## Items listed in a dataset
== Segment start ==
AGPAT181: 1-octadec-7-enoyl-sn-glycerol 3-phosphate O-acyltransferase (n-C18:1) | 1-octadec-11-enoyl-sn-glycerol 3-phosphate + cis-octadec-11-enoyl-[acyl-carrier protein] (n-C18:1) => acyl carrier protein + 1,2-dioctadec-11-enoyl-sn-glycerol 3-phosphate | cytosol | 2.3.1.51 | I6G60_RS08780 [WP_003477926.1] or HA1_RS08540 or HA1_RS07810 | -
DASYN181: CDP-diacylglycerol synthetase (n-C18:1) | CTP + H+ + 1,2-dioctadec-11-enoyl-sn-glycerol 3-phosphate => CDP-1,2-dioctadec-11-enoylglycerol + Diphosphate | cytosol | 2.7.7.41 | WP_003481766.1 or HA1_RS09900 | -
PGSA181: Phosphatidylglycerol synthase (n-C18:1) | CDP-1,2-dioctadec-11-enoylglycerol + Glycerol 3-phosphate => CMP + H+ + Phosphatidylglycerophosphate (dioctadec-11-enoyl, n-C18:1) | cytosol | 2.7.8.5 | HA1_RS09795 or HA1_RS02850 or pgsA [WP_003469140.1] | -
PSSA181: Phosphatidylserine syntase (n-C18:1) | CDP-1,2-dioctadec-11-enoylglycerol + L-serine => CMP + H+ + phosphatidylserine (dioctadec-11-enoyl, n-C18:1) | cytosol | 2.7.8.8 | pssA [WP_003453570.1] or HA1_RS07860 | -
PSD181: Phosphatidylserine decarboxylase (n-C18:1) | H+ + phosphatidylserine (dioctadec-11-enoyl, n-C18:1) => CO2 + phosphatidylethanolamine (dioctadec-11-enoyl, n-C18:1) | cytosol | 4.1.1.65 | WP_003479831.1 | -
LPLIPAL1A181: Lysophospholipase L1 (2-acylglycerophosphotidate, n-C18:1) | 1-octadec-11-enoyl-sn-glycerol 3-phosphate + H2O => Glycerol 3-phosphate + H+ + octadecenoate (n-C18:1) | cytosol | 3.1.1.5 | (HA1_RS11355 or WP_003480984.1) or HA1_RS05795 | -
G3PATAI15: anteisopentadecanoyl-glycerol-3-phosphate O-acyltransferase | fa4coa,Anteiso-C15:0 CoA Anteisopentadecanoyl-CoA + Glycerol 3-phosphate + H+ => 1-anteisopentadecanoyl-sn-glycerol 3-phosphate (12-methyl-tetradecanoyl, anteiso-C15) + CoA | cytosol | 2.3.1.15 | unknown gene and HA1_RS10025 | -
ACOAAGPATAI15: anteisopentadecanoyl-1-acylglycerol-3-phosphate O-acyltransferase | 1-anteisopentadecanoyl-sn-glycerol 3-phosphate (12-methyl-tetradecanoyl, anteiso-C15) + fa4coa,Anteiso-C15:0 CoA Anteisopentadecanoyl-CoA => CoA + H+ + 1,2-dianteisopentadecanoyl-sn-glycerol 3-phosphate (12-methyl-tetradecanoyl, anteiso-C15) | cytosol | 2.3.1.51 | I6G60_RS08780 [WP_003477926.1] or HA1_RS08540 or HA1_RS07810 | -
DASYNAI15: anteisopentadecanoyl-phosphatidate cytidylyltransferase | CTP + H+ + 1,2-dianteisopentadecanoyl-sn-glycerol 3-phosphate (12-methyl-tetradecanoyl, anteiso-C15) => CDP-1,2-dianteisopentadecanoylglycerol (12-methyl-tetradecanoyl, anteiso-C15) + Diphosphate | cytosol | 2.7.7.41 | WP_003481766.1 or HA1_RS09900 | -
PGSAAI15: anteisopentadecanoyl-CDPdiacylglycerolsn-glycerol-3-phosphate 3-phosphatidyltransferase | CDP-1,2-dianteisopentadecanoylglycerol (12-methyl-tetradecanoyl, anteiso-C15) + Glycerol 3-phosphate => CMP + H+ + Phosphatidylglycerophosphate (12-methyl-tetradecanoyl, anteiso-C15) | cytosol | 2.7.8.5 | HA1_RS09795 or pgsA [WP_003469140.1] or HA1_RS02850 | -
PSSAAI15: anteisopentadecanoyl-CDPdiacylglycerol-serine O-phosphatidyltransferase | CDP-1,2-dianteisopentadecanoylglycerol (12-methyl-tetradecanoyl, anteiso-C15) + L-serine => CMP + H+ + Phosphatidylserine (12-methyl-tetradecanoyl, anteiso-C15) | cytosol | 2.7.8.8 | pssA [WP_003453570.1] or HA1_RS07860 | -
PSDAI15: anteisopentadecanoyl-phosphatidylserine decarboxylase | H+ + Phosphatidylserine (12-methyl-tetradecanoyl, anteiso-C15) => CO2 + Phosphatidylethanolamine (12-methyl-tetradecanoyl, anteiso-C15) | cytosol | 4.1.1.65 | WP_003479831.1 | -
G3PATAI17: anteisoheptadecanoyl-glycerol-3-phosphate O-acyltransferase | fa12coa,Anteiso-C17:0 CoA Anteisoheptadecanoyl-CoA + Glycerol 3-phosphate => 1-anteisoheptadecanoyl-sn-glycerol 3-phosphate (14-methyl-hexadecanoyl, anteiso-C17) + CoA | cytosol | 2.3.1.15 | HA1_RS10025 and unknown gene | -
ACOAAGPATAI17: anteisoheptadecanoyl-1-acylglycerol-3-phosphate O-acyltransferase | 1-anteisoheptadecanoyl-sn-glycerol 3-phosphate (14-methyl-hexadecanoyl, anteiso-C17) + fa12coa,Anteiso-C17:0 CoA Anteisoheptadecanoyl-CoA => CoA + 1,2-dianteisoheptadecanoyl-sn-glycerol 3-phosphate (14-methyl-hexadecanoyl, anteiso-C17) | cytosol | 2.3.1.51 | I6G60_RS08780 [WP_003477926.1] or HA1_RS08540 or HA1_RS07810 | -
DASYNAI17: anteisoheptadecanoyl-phosphatidate cytidylyltransferase | CTP + H+ + 1,2-dianteisoheptadecanoyl-sn-glycerol 3-phosphate (14-methyl-hexadecanoyl, anteiso-C17) => CDP-1,2-dianteisoheptadecanoylglycerol (14-methyl-hexadecanoyl, anteiso-C17) + Diphosphate | cytosol | 2.7.7.41 | HA1_RS09900 or WP_003481766.1 | -
PGSAAI17: anteisoheptadecanoyl-CDPdiacylglycerolsn-glycerol-3-phosphate 3-phosphatidyltransferase | CDP-1,2-dianteisoheptadecanoylglycerol (14-methyl-hexadecanoyl, anteiso-C17) + Glycerol 3-phosphate => CMP + H+ + Phosphatidylglycerophosphate (14-methyl-hexadecanoyl, anteiso-C17) | cytosol | 2.7.8.5 | pgsA [WP_003469140.1] or HA1_RS02850 or HA1_RS09795 | -
PGPPAI17: anteisoheptadecanoyl-Phosphatidylglycerophosphate phosphohydrolase | H2O + Phosphatidylglycerophosphate (14-methyl-hexadecanoyl, anteiso-C17) => Phosphatidylglycerol (14-methyl-hexadecanoyl, anteiso-C17) + phosphate | cytosol | 3.1.3.27 | - | -
PSSAAI17: anteisoheptadecanoyl-CDPdiacylglycerol-serine O-phosphatidyltransferase | CDP-1,2-dianteisoheptadecanoylglycerol (14-methyl-hexadecanoyl, anteiso-C17) + L-serine => CMP + H+ + Phosphatidylserine (14-methyl-hexadecanoyl, anteiso-C17) | cytosol | 2.7.8.8 | HA1_RS07860 or pssA [WP_003453570.1] | -
PSDAI17: anteisoheptadecanoyl-phosphatidylserine decarboxylase | H+ + Phosphatidylserine (14-methyl-hexadecanoyl, anteiso-C17) => CO2 + Phosphatidylethanolamine (14-methyl-hexadecanoyl, anteiso-C17) | cytosol | 4.1.1.65 | WP_003479831.1 | -
G3PATI14: isotetradecanoyl-glycerol-3-phosphate O-acyltransferase | Glycerol 3-phosphate + H+ + fa1coa,Iso-C14:0 CoA Isotetradecanoyl-CoA => 1-isotetradecanoyl-sn-glycerol 3-phosphate (12-methyl-tridecanoyl, iso-C14) + CoA | cytosol | 2.3.1.15 | unknown gene and HA1_RS10025 | -
ACOAAGPATI14: isotetradecanoyl-1-acylglycerol-3-phosphate O-acyltransferase | 1-isotetradecanoyl-sn-glycerol 3-phosphate (12-methyl-tridecanoyl, iso-C14) + fa1coa,Iso-C14:0 CoA Isotetradecanoyl-CoA => CoA + H+ + 1,2-diisotetradecanoyl-sn-glycerol 3-phosphate (12-methyl-tridecanoyl, iso-C14) | cytosol | 2.3.1.51 | I6G60_RS08780 [WP_003477926.1] or HA1_RS08540 or HA1_RS07810 | -
One subsystem of EMBL GEMs Corynebacterium accolens ATCC 49725, a genome-scale metabolic model of Corynebacterium accolens ATCC 49725: 7 reactions and 5 genes.
The model file names no subsystems; reactions are grouped by the subsystem or pathway that their identifiers have in BiGG, VMH, KEGG or MetaCyc.

- Formaldehyde + H2O + NAD+ => Formate + 2 H+ + NADH in the cytosol. Aldehyde dehydrogenase  formaldehyde  NAD (EC 1.2.1.46), encoded by CACC_RS05325 [WP_005280241_1] or CACC_RS01250 [WP_023028189_1].
- ATP + CoA + Formate => AMP + Formyl-CoA + Diphosphate in the cytosol. FORMCOAL, no gene assigned.
- Formyl-CoA + H2O => CoA + Formate + H+ in the cytosol. Formyl coa hydrolase (EC 3.1.2.10), encoded by CACC_RS06875 [WP_005278989_1].
- Mycothiol (reduced) + Bimane => 2 H+ + Bimane conjugated mycothiol (mtb) in the cytosol. BMNMSHS, no gene assigned.
- ATP + L-Cysteine + 1D-myo-inositol 2-deoxy-D-glucopyranoside => AMP + 2 H+ + Diphosphate + Cys-1D-myo-inositol 2-deoxy-D-glucopyranoside in the cytosol. Cys-1D-myo-inositol 2-deoxy-D-glucopyranoside synthase, encoded by mshC [WP_005279184_1].
- NADP+ + 2 Mycothiol (reduced) <=> H+ + NADPH + Mycothiol (oxidized - dimer) in the cytosol. MYCTR, encoded by mtr [WP_005278725_1].
- Oxidized glutathione + 2 Mycothiol (reduced) <=> 2 Reduced glutathione + Mycothiol (oxidized - dimer) in the cytosol. MYCTR2, encoded by mtr [WP_005278725_1].

Genes: CACC_RS05325, CACC_RS01250, mshC, CACC_RS06875, mtr

Subsystem: Redox Metabolism
One subsystem of SRR9220025.asm1 (Gibbons-Lab/2021_microbiome_course_data), a genome-scale metabolic model of an organism or community that the file does not name: 3 reactions and 6 genes.
The model file names no subsystems; reactions are grouped by the subsystem or pathway that their identifiers have in BiGG, VMH, KEGG or MetaCyc.

1. Alcohol dehydrogenase  glycerol  NADP, EC 1.1.1.2, 1.1.1.21, 1.1.1.372, 1.1.1.72
   D-Glyceraldehyde + H+ + NADPH ⇌ Glycerol + NADP+  (cytosol)
   Genes: k141_39_47 or k141_52_53 or k141_62_60 or k141_65_55

2. Dihydroxyacetone kinase, EC 2.7.1.29
   ATP + Dihydroxyacetone → ADP + Dihydroxyacetone phosphate + H+  (cytosol)
   Genes: k141_65_89

3. D-Glyceraldehyde dehydrogenase, EC 1.2.1.3
   D-Glyceraldehyde + H2O + NAD+ → (R)-Glycerate + 2 H+ + NADH  (cytosol)
   Genes: k141_55_20

Subsystem: Glycerolipid metabolism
== Segment end ==
## ASSIGNMENT
Output the lines above exactly, but only those between the line holding "Subsystem: Redox Metabolism" and the line holding "Genes: k141_65_89", inclusive.

## RESPONSE
Subsystem: Redox Metabolism
One subsystem of SRR9220025.asm1 (Gibbons-Lab/2021_microbiome_course_data), a genome-scale metabolic model of an organism or community that the file does not name: 3 reactions and 6 genes.
The model file names no subsystems; reactions are grouped by the subsystem or pathway that their identifiers have in BiGG, VMH, KEGG or MetaCyc.

1. Alcohol dehydrogenase  glycerol  NADP, EC 1.1.1.2, 1.1.1.21, 1.1.1.372, 1.1.1.72
   D-Glyceraldehyde + H+ + NADPH ⇌ Glycerol + NADP+  (cytosol)
   Genes: k141_39_47 or k141_52_53 or k141_62_60 or k141_65_55

2. Dihydroxyacetone kinase, EC 2.7.1.29
   ATP + Dihydroxyacetone → ADP + Dihydroxyacetone phosphate + H+  (cytosol)
   Genes: k141_65_89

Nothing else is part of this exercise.